━━━━━ STORED DATA

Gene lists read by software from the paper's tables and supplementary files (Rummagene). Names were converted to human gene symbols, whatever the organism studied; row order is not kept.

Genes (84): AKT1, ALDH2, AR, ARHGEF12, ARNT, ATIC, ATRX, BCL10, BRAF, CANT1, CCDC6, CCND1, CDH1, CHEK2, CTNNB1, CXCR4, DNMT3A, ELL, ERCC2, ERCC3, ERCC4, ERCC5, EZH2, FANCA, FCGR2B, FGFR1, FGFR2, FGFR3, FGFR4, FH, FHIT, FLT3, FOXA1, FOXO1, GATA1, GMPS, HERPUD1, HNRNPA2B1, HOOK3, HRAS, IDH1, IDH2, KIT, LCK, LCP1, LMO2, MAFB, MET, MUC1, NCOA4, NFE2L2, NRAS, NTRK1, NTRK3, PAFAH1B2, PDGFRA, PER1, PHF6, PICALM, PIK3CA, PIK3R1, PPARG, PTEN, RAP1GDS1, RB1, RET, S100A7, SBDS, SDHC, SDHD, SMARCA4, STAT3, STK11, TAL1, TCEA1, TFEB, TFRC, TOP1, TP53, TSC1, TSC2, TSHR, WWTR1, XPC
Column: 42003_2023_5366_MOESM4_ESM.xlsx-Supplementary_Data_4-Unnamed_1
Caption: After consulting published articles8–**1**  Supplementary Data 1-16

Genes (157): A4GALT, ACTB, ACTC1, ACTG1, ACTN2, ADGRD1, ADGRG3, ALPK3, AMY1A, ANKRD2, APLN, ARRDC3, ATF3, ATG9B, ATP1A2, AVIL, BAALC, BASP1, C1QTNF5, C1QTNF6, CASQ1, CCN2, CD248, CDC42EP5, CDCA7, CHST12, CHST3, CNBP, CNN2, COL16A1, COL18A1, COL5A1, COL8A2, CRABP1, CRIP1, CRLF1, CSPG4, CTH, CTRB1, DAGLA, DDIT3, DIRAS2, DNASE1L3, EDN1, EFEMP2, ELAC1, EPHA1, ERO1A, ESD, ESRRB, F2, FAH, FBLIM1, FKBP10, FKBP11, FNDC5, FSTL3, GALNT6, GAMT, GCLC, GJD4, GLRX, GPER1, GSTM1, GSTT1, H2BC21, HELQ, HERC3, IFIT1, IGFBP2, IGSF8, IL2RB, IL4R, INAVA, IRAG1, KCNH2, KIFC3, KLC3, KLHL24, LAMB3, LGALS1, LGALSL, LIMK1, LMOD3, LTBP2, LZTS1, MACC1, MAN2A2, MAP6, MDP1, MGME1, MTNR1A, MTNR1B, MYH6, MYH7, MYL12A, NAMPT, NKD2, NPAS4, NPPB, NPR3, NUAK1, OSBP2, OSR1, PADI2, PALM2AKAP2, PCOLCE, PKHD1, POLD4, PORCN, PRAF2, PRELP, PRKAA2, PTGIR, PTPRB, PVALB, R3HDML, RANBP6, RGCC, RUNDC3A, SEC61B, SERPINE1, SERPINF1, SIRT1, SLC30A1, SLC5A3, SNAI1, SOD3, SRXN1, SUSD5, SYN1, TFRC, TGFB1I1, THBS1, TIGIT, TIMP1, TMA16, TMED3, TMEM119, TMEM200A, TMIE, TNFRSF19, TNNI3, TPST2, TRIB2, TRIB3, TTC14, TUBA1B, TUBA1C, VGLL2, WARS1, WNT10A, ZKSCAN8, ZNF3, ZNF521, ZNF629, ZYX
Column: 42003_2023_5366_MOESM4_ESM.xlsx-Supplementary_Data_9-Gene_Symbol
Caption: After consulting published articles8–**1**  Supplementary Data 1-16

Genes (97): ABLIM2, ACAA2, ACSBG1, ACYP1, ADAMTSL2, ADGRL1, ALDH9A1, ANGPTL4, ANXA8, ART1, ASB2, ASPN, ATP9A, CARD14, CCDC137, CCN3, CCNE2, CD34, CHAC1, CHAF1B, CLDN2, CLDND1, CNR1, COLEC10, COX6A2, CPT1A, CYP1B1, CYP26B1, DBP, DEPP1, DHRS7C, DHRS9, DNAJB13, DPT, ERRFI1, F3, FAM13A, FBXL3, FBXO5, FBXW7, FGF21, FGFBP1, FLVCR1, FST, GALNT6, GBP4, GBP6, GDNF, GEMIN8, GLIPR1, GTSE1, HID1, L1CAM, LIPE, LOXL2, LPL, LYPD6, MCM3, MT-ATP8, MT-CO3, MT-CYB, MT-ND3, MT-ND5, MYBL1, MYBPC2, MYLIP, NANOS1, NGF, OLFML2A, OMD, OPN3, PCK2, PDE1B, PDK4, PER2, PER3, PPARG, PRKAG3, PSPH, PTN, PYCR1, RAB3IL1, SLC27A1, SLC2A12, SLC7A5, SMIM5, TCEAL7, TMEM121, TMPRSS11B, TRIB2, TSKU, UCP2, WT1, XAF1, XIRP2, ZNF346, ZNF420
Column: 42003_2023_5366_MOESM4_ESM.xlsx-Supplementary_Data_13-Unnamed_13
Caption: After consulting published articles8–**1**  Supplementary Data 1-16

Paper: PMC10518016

━━━━━━━━━━

TRY IT
Check each line of the listing above, and copy it if it contains the word "Column".

EXERCISE RESPONSE
Column: 42003_2023_5366_MOESM4_ESM.xlsx-Supplementary_Data_4-Unnamed_1
Column: 42003_2023_5366_MOESM4_ESM.xlsx-Supplementary_Data_9-Gene_Symbol
Column: 42003_2023_5366_MOESM4_ESM.xlsx-Supplementary_Data_13-Unnamed_13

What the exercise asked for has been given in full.